2020-11-15 Thread tomas
On Sun, Nov 15, 2020 at 06:45:19AM -0500, The Wanderer wrote:

[...]

> Ah, right, I'd missed the "color that matches" part of the phrase. That
> does significantly change the meaning of the definition at that given
> link, to something which matches much better with what I'd have expected
> the term to mean in the first place.
> 
> In that case this seems like an even less suitable match for the request
> as I parse it.
> 
> >> What I understand the request to be is for a way to replace
> >> everything *outside of* a specified region with a specified color,
> >> where the region is *not* necessarily radius-based but may
> >> potentially be freeform.
> > 
> > Yes, but then, one person's "inside" is the other person's
> > "outside". You just have to choose judiciously your start point (aka
> > "seed"). And, of course, make sure the region thusly defined is
> > connected.
> 
> I either am badly confused, or don't understand how this relates to the
> request at all.
> 
> If I'm reading the original request correctly (which I'll admit is by no
> means guaranteed), the "single color" used to draw the "loop" - i.e.,
> in the example, black - is incidental to the goal; it just defines the
> boundary of the region which is to be left unchanged. It may or not even
> be important to retain the colored perimeter line in the result; I'd
> intuitively expect not, but there could be reasons to do so.

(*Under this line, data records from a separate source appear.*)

follicle-stimulating hormone secretion (GO:0046884)
Homo sapiens, miEAA, GO Annotations indirect mature

microRNAs (5):
hsa-miR-1226-3p hsa-miR-128-3p hsa-miR-137-3p hsa-miR-206 hsa-miR-22-3p
UTF1, ADAM8, IFITM5, ENSG00000255533, IFITM1, ENSG00000251661, AC061979.1, ENSG00000285985, TNNT3, AC132217.1, TH, MIR4686, KCNQ1OT1, KCNQ1-AS1, AC109309.1, CCKBR, LOC101927825, CAVIN3, MRPL17, RBMXL2, EIF3F, ENSG00000254554, IRAG1, CALCB, CALCP,
INSC, LINC02751, AC124301.1, MYOD1, SAAL1, ENSG00000255254, PTPN5, ENSG00000279266, AC090707.2, ENSG00000254819, CCDC34, ENSG00000273908, ENSG00000276530, ENSG00000277119, NAT10, PRR5L, LOC100507384, LINC02716, FREY1, AC068385.1, F2, C1QTNF4, LINC02739, AP003559.1, PLAAT5,
FERMT3, GPHA2, ENSG00000277599, TALAM1, ENSG00000279093, MIR4690, AP001107.6, MRPL11, CCS, CCDC87, MIR6860, GRK2, AP003419.3, TBC1D10C, RPS6KB2, MIR6753, ENSG00000250508, MRGPRF-AS1, ENSG00000255606, AP007216.1, LINC02753, ENSG00000284625, NUMA1-AS1, INPPL1, ENSG00000256633,
KCNE3, CHRDL2, SNORD15A, EMSY-DT, CLNS1A, LOC124902723, TENM4, FAM181B, HIKESHI, RAB38, NOX4, FAT3, C11orf97, PIWIL4-AS1, ENSG00000256779, PGR, ENSG00000282728, BIRC2, ENSG00000288833, ALKBH8, POU2AF3, IL18, TEX12, BCO2, ENSG00000289230,
REXO2, APOA5, TAGLN, BACE1, DSCAML1, TREH, RN7SL688P, SORL1, SORL1-AS1, ENSG00000254935, VSIG2, LOC403312, PUS3, LOC101929538, ELOBP2, ADAMTS8, NTM, OPCML, LINC02731, ENSG00000254481, GLB1L3, ENSG00000289399, AP001999.3, LINC02706, LINC02714,
IQSEC3, SLC6A12, WNT5B, AC125807.2, CCND2-AS1, KCNA6, AC006063.4, KCNA5, MIR141, ENSG00000290484, FAM66C, ENSG00000284687, LINC00937, ENSG00000284673, ENSG00000255734, MAGOHB, AC008115.1, EMP1, PLBD1, PLBD1-AS1, PDE3A, ENSG00000256615, SOX5, LINC02406, LRRK2,
LINC01779, ENSG00000257674, DRC2, RPL32P27, FKBP11, DDN, AC131157.1, AQP5, FAM186A, TMPRSS12, AC025259.1, KRT7-AS, AC121757.1, HOXC13-AS, HOTAIR, HOXC8, HOXC5, MIR615, LINC03234, LOC100240735, LINC02381, GTSF1, NEUROD4, TMT1B, ENSG00000274569,
AC024884.2, INHBE, MARS1, ENSG00000287908, TSFM, TAFA2, DPY19L2, IRAK3, PTPRB, TMTC3, CEP290, DUSP6, ENSG00000257512, CRADD, METAP2, SNRPF, SNRPF-DT, AC007656.2, PAH, ENSG00000257129, WSCD2, CMKLR1, DAO, USP30, FAM222A-AS1,
TRPV4, MIR4497, TCHP, ENSG00000258011, ENSG00000279925, VHRT, BRAP, ACAD10, LHX5, ENSG00000257883, SRRM4, RPLP0, PXN-AS1, SIRT4, PLA2G1B, TRIAP1, GATC, SRSF9, COQ5, HNF1A-AS1, LRRC43, CCDC62, AC027290.1, MIR6880, LOC105370047,
ENSG00000280354, ENSG00000279087, AC068787.4, TMEM132C, RIMBP2, AC131009.2, AC138466.3, AC148477.2, AC079031.1, TPTE2, ENSG00000215572, TPTE2-AS1, MIR4499, ENSG00000279135, ENSG00000225585, ENSG00000235438, ENSG00000289217, LOC105370295, PABPC3, ENSG00000289006, SHISA2, GSX1, PDX1, LINC00543, ENSG00000261485,
POM121L13P, ENSG00000277227, ENSG00000237637, SOHLH2, CCDC169, CCDC169-SOHLH2, SERTM1, FREM2, AL162713.2, ENSG00000186047, TMEM272, ENSG00000285444, ENSG00000288765, AL445288.1, LINC00395, ENSG00000285764, ENSG00000290963, UCHL3, ENSG00000261553, ENSG00000226683, ENSG00000288552, GPC6, SOX21, ZIC2, LINC00554,
NALCN, LINC00567, PRECSIT, ARHGEF7-AS2, F10, KARS1P2, LAMP1, ENSG00000233695, LINC00454, BX072579.2, LOC100422528, SSBP3P5, TEP1, ENSG00000259060, ENSG00000259144, ENSG00000259130, OXA1L, OXA1L-DT, SLC7A7, CEBPE, CMTM5, DHRS2, CPNE6, REC8, LTB4R2,
ADCY4, NOVA1, LINC01551, ENSG00000287142, ENSG00000289903, ENSG00000286099, LRFN5, AL049870.3, AL121809.2, ABHD12B, SAMD4A, TOMM20L, ENSG00000258658, CCDC175, SIX4, CDC50B, MIR625, AL359232.1, ENSG00000287913, GALNT16, AL359317.1, AL157996.2, SLC8A3, COX16, ENSG00000239544,
AC005225.2, MIR4505, ENSG00000177776, ESRRB, ENSG00000289347, NGB, TMED8, SAMD15, ISM2, FLRT2-AS1, AL162171.1, ENSG00000230997, AL135818.3, TRIP11, SLC24A4, ENSG00000258595, ENSG00000279593, SERPINA5, GSC, ENSG00000285205, SCARNA13, TCL1A, TUNAR, BDKRB2, ENSG00000258691,
BCL11B, HHIPL1, AL163974.1, MEG3, LINC02323, AMN, LBHD2, ENSG00000270705, AL161669.3, RAP2CP1, CKB, RNU7-160P, AL049840.5, ENSG00000289840, LINC02691, C14orf180, VESTAR, GPR132, AL928654.2, IGHA2, IGHD1-7, IGHV4-34, IGHV4-59, IGHV4-80, CHEK2P2,
HERC2P2, ENSG00000276141, ENSG00000290399, MKRN3, MAGEL2, ENSG00000214265, SNURF, ATP10A, AC104002.3, ENSG00000260174, LINC02249, ARHGAP11B-DT, ARHGAP11B, LINC03034, GOLGA8A, ACTC1, ZNF770, ENSG00000259280, AC078909.1, LINC01852, TSLIG3B, CATSPER2, ENSG00000224677, MFAP1, AC090527.3,
SLC12A1, MYEF2, CTXN2, COPS2, ENSG00000259467, GLDN, LEO1, BCL2L10, PIGB, PIGBOS1, TEX9, LINC01413, ENSG00000259353, ENSG00000259738, GCNT3, C2CD4A, AC087612.1, CIAO2A, AC013553.3, ENSG00000259346, SMAD3-AS1, AC022188.1, INSYN1, LMAN1L, ENSG00000260892,
LINGO1-AS1, CSPG4P13, ENSG00000290666, AC104758.2, ACSBG1, CFAP161, ADAMTS7P1, ENSG00000290944, ENSG00000278603, ENSG00000260836, SNHG21, AC105339.6, AC024270.5, ADAMTSL3, UBE2Q2P7, AC136698.1, ENSG00000290688, ENSG00000254779, LOC105370947, LOC727751, MIR9-3HG, AC133637.2, RHCG, ANPEP, RN7SL736P,
VPS33B, VPS33B-DT, AC068831.6, ENSG00000284946, ST8SIA2, ENSG00000288991, ENSG00000258754, ENSG00000258785, NR2F2-AS1, ENSG00000259275, LINC02351, HBA1, ENSG00000290010, PDIA2, ENSG00000279441, Z97653.1, ENSG00000279136, AC009041.3, C1QTNF8, ENSG00000260403, ENSG00000259910, AC120498.6, TPSD1, AC120498.2, TPSP1,
CCDC154, AL031600.3, AL031705.1, SNORA10, AC009065.5, PRSS41, FLYWCH1-AS1, AC004233.1, CLDN9, RNU1-125P, AC108134.2, AJ003147.1, DNASE1, SMIM22, C16orf89, ALG1, RBFOX1, ENSG00000260338, TMEM114, ENSG00000262420, ENSG00000290391, NOMO3, GPR139, UQCRC2, AC092119.2,
HS3ST2, LOC107984851, CHP2, APOBR, SULT1A2, SULT1A1, ENSG00000288656, ENSG00000289755, ENSG00000289756, LAT, ENSG00000260908, LOC101928215, QPRT, GDPD3, AC106886.3, AC135050.3, RARRES2P6, C1QL1P1, RNA5SP413, LINC02167, RNA5SP411, RNA5SP412, RNA5SP414, ABCC12, AC025810.1,
LINC02128, CHD9NB, AC018553.1, MT3, MT1IP, CX3CL1, AC018552.3, CMTM2, TERB1, ENSG00000280163, AC027682.4, PSMB10, ENSG00000289618, DUS2, DDX28, MIR6773, EXOSC6, COG4, SF3B3, ENSG00000279569, HYDIN, ENSG00000261348, TLE7, TAT-AS1, MLKL,
LDHD, CTRB2, CTRB1, MAF, PKD1L2, LINC02135, ENSG00000268754, ENSG00000260944, ENSG00000289423, AC136285.2, AC010536.3, SLC7A5-AS1, ENSG00000260443, AC138512.1, AC138028.6, AC138028.5, PIEZO1-AS1, AC135782.2, LINC00304, ANKRD11-AS3, AC133919.1, LINC02193, AC133919.2, AC087392.5, ENSG00000262133,
TIMM22, MIR3183, AC144836.1, BHLHA9, RN7SL105P, MIR22, AC099684.3, P2RX5-TAX1BP3, P2RX1, ENSG00000263219, ALOX15, GLTPD2, C17orf107, LOC339166, LOC105371509, AIPL1, ENSG00000274114, ENSG00000290366, ALOX12P2, ALOX12, RNASEK-C17orf49, ENSG00000267047, ENSG00000267532, SLC16A11, ENSG00000272884,
AC016876.3, ENSG00000277957, GUCY2D, ALOXE3, AC135178.2, SHISA6, ARHGAP44, ARHGAP44-AS1, ENSG00000280168, AC005224.1, LOC124903931, ENSG00000279660, ENSG00000251537, AC005324.5, ZNF286A, ENSG00000255104, ENSG00000233966, ENSG00000179277, AC022596.2, ENSG00000265853, MIR6777, MIR33B, MFAP4, SLC47A1P1, SLC47A2,
ENSG00000266885, VTN, FOXN1, AC010761.4, LOC101927093, TEFM, C17orf75, ASIC2, CCL2, TMEM132E, TMEM132E-DT, CCT6B, ZNF830, RASL10B, ENSG00000275613, LHX1, AC243571.2, DDX52, MLLT6, AC006449.2, FBXO47, ARL5C, NEUROD2, PPP1R1B, TCAP,
ENSG00000278918, GJD3, KRT10-AS1, KRT23, ENSG00000278954, DHX58, AC099811.5, AC100793.2, CNTNAP1, CCR10, AARSD1, IFI35, MEOX1, PYY, AC040934.1, AC018521.4, COPZ2, MIR152, HOXB3, AC103702.1, PRAC2, ENSG00000273750, ENSG00000277542, MIR3185, AC006487.2,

OK, now I get your objection: the colours "outside the loop" are
many and different. Perhaps the loop's colour is "different enough"
from every other, as determined by the fuzz metrics, then you are
lucky. Perhaps not. Then a more elaborate pipeline is necessary.

> What's outside (or, if you prefer, "on the other side of") the boundary
> may well be thousands of different colors, not necessarily in any
> pattern which the program can be expected to recognize with relation to
> another. The important part of the request is wanting to overwrite all
> of that region outside the boundary - regardless of its initial color -
> with a single, specified color (for values of "color" that include full
> transparency).
> 
> I don't see how "flood fill" can fulfill that at all. My best guess
> would involve the mention at your given reference link of a "-fuzz"
> option which lets the color matching be inexact; that could potentially
> make it possible to have a "define the boundary" color which is
> sufficiently distinct from every color in the external region that the
> fill will be able to match and replace all of the latter but will reject
> and neither replace nor propagate past the former, but it seems
> improbable that it would be practical to have this distinctness hold
> true for every image you might want to process this way.
> 
> (Then again it'd also seem impractical to guarantee that whatever color
> is chosen for defining the boundary will not occur outside of the
> boundary; I think that's why I've been mostly assuming that the literal
> drawing of the boundary with a color is just part of an attempt at a
> solution to the problem, not an essential part of the problem definition
> itself.)

Yep. That's one dificculty. Got it now. OTOH, if your loop isn't
"different enough" in colour from the rest of the image, how do
you differentiate it?

ImageMagick has many other more "intelligent" operations, but to
be able to pick one, the original problem has to be more specified,
I think.

[...]

> It comes in if the relative location of the specified region compared
> against the edges of the canvas is important.
> 
> If you stay with just one image (canvas), and replace everything outside
> the specified region with a specified color, then the relative position
> of the region remains unchanged.

[...]

> Similarly for the size of the original canvas vs. that of the new,
> previously-empty image.

I must have missed the cropping part in the OP's request. But then,
once the main problem is solved, ImageMagick has tools for that.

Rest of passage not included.